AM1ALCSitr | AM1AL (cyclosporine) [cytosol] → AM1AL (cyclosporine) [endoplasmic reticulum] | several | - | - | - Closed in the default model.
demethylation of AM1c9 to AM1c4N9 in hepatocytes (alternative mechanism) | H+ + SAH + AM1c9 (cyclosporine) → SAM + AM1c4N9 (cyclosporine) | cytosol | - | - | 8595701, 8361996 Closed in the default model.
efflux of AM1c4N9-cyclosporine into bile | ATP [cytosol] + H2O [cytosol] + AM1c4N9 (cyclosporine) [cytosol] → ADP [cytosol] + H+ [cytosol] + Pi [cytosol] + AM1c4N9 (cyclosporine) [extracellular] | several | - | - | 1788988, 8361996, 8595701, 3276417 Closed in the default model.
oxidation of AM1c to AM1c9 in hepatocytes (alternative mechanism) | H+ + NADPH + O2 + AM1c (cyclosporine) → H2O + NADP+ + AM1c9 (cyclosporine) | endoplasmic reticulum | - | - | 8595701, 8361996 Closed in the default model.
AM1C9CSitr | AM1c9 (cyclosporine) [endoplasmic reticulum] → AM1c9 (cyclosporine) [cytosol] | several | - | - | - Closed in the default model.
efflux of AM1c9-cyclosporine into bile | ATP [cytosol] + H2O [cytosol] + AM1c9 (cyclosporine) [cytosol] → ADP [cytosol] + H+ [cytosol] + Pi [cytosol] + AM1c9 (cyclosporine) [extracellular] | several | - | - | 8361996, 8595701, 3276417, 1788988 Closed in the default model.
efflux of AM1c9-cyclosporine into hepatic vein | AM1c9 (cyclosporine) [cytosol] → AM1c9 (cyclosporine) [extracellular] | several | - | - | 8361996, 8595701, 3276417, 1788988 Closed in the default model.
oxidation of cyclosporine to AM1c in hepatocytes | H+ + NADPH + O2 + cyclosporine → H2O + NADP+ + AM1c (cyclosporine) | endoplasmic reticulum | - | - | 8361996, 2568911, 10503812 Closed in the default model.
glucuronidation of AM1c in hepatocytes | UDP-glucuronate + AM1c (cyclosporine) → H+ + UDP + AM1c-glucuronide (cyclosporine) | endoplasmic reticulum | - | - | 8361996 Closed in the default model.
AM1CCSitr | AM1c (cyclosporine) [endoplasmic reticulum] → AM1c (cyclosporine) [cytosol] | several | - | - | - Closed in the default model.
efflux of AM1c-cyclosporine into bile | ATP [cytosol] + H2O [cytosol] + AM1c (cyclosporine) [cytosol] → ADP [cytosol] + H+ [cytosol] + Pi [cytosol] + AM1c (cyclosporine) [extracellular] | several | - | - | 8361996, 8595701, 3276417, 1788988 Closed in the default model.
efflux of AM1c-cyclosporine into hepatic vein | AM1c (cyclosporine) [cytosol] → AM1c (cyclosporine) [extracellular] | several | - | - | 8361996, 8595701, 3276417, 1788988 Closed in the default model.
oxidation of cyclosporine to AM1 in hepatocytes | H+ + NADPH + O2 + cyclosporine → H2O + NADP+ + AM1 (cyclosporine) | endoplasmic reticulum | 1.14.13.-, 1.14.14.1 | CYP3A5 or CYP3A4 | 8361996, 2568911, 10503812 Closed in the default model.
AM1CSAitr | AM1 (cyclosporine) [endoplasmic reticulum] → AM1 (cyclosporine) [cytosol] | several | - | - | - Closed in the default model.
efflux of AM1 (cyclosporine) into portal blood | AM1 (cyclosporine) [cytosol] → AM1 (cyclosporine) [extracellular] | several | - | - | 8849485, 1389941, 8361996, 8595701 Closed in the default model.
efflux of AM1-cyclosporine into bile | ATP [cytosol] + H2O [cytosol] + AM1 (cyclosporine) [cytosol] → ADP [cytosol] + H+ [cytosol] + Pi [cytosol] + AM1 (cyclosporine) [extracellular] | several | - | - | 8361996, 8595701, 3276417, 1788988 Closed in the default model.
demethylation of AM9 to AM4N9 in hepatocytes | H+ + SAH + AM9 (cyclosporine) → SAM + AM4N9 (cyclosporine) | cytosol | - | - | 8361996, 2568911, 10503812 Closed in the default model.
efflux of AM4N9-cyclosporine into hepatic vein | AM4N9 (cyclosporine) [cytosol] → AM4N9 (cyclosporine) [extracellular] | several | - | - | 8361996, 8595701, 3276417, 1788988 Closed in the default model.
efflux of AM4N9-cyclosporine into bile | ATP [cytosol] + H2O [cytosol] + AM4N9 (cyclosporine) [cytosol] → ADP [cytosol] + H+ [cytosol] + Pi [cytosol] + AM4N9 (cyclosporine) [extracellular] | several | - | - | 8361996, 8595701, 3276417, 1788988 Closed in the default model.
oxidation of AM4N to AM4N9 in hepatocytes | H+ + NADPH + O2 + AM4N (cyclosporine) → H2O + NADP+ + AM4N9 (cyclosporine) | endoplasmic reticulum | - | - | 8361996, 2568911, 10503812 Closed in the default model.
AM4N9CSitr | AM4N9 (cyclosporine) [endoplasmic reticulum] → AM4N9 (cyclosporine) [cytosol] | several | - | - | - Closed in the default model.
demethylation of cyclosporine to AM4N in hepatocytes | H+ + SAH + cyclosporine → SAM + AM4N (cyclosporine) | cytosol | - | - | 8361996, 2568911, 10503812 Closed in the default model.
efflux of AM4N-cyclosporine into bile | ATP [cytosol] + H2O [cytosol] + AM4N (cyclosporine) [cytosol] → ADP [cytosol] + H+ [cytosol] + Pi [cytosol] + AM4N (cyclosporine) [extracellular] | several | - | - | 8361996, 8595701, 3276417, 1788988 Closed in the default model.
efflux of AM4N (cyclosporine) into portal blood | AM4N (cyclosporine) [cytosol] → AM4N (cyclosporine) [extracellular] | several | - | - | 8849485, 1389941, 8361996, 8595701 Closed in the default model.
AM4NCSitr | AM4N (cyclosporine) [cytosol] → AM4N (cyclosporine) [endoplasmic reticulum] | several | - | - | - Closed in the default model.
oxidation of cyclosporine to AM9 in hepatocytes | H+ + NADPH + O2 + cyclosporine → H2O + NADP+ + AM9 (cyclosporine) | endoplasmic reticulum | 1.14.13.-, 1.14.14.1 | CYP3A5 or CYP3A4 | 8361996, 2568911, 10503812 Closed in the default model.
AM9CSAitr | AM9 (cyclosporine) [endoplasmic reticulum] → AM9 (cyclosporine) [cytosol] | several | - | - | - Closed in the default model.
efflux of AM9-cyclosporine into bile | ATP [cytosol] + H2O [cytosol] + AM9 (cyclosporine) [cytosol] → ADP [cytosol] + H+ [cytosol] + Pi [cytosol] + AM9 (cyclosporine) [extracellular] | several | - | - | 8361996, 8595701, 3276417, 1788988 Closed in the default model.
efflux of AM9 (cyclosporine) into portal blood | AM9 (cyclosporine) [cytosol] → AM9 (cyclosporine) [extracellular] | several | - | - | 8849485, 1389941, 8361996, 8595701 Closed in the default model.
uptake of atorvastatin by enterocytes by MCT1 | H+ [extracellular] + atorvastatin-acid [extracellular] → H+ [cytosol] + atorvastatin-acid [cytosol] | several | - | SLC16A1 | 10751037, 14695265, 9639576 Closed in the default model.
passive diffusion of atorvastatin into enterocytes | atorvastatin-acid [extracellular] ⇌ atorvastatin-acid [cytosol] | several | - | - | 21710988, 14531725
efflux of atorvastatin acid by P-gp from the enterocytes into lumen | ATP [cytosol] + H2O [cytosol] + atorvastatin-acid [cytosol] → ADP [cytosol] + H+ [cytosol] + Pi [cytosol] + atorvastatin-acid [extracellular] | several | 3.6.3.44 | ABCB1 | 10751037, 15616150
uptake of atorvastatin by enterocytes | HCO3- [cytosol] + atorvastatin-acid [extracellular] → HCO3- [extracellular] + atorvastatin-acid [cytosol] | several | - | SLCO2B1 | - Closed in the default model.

○ ○ ○

What is needed is an exact copy of the entries from their first line down to the line with "efflux of AM1c9-cyclosporine into bile", that line included, and nothing beyond it.

TASK ANSWER →
AM1ALCSitr | AM1AL (cyclosporine) [cytosol] → AM1AL (cyclosporine) [endoplasmic reticulum] | several | - | - | - Closed in the default model.
demethylation of AM1c9 to AM1c4N9 in hepatocytes (alternative mechanism) | H+ + SAH + AM1c9 (cyclosporine) → SAM + AM1c4N9 (cyclosporine) | cytosol | - | - | 8595701, 8361996 Closed in the default model.
efflux of AM1c4N9-cyclosporine into bile | ATP [cytosol] + H2O [cytosol] + AM1c4N9 (cyclosporine) [cytosol] → ADP [cytosol] + H+ [cytosol] + Pi [cytosol] + AM1c4N9 (cyclosporine) [extracellular] | several | - | - | 1788988, 8361996, 8595701, 3276417 Closed in the default model.
oxidation of AM1c to AM1c9 in hepatocytes (alternative mechanism) | H+ + NADPH + O2 + AM1c (cyclosporine) → H2O + NADP+ + AM1c9 (cyclosporine) | endoplasmic reticulum | - | - | 8595701, 8361996 Closed in the default model.
AM1C9CSitr | AM1c9 (cyclosporine) [endoplasmic reticulum] → AM1c9 (cyclosporine) [cytosol] | several | - | - | - Closed in the default model.
efflux of AM1c9-cyclosporine into bile | ATP [cytosol] + H2O [cytosol] + AM1c9 (cyclosporine) [cytosol] → ADP [cytosol] + H+ [cytosol] + Pi [cytosol] + AM1c9 (cyclosporine) [extracellular] | several | - | - | 8361996, 8595701, 3276417, 1788988 Closed in the default model.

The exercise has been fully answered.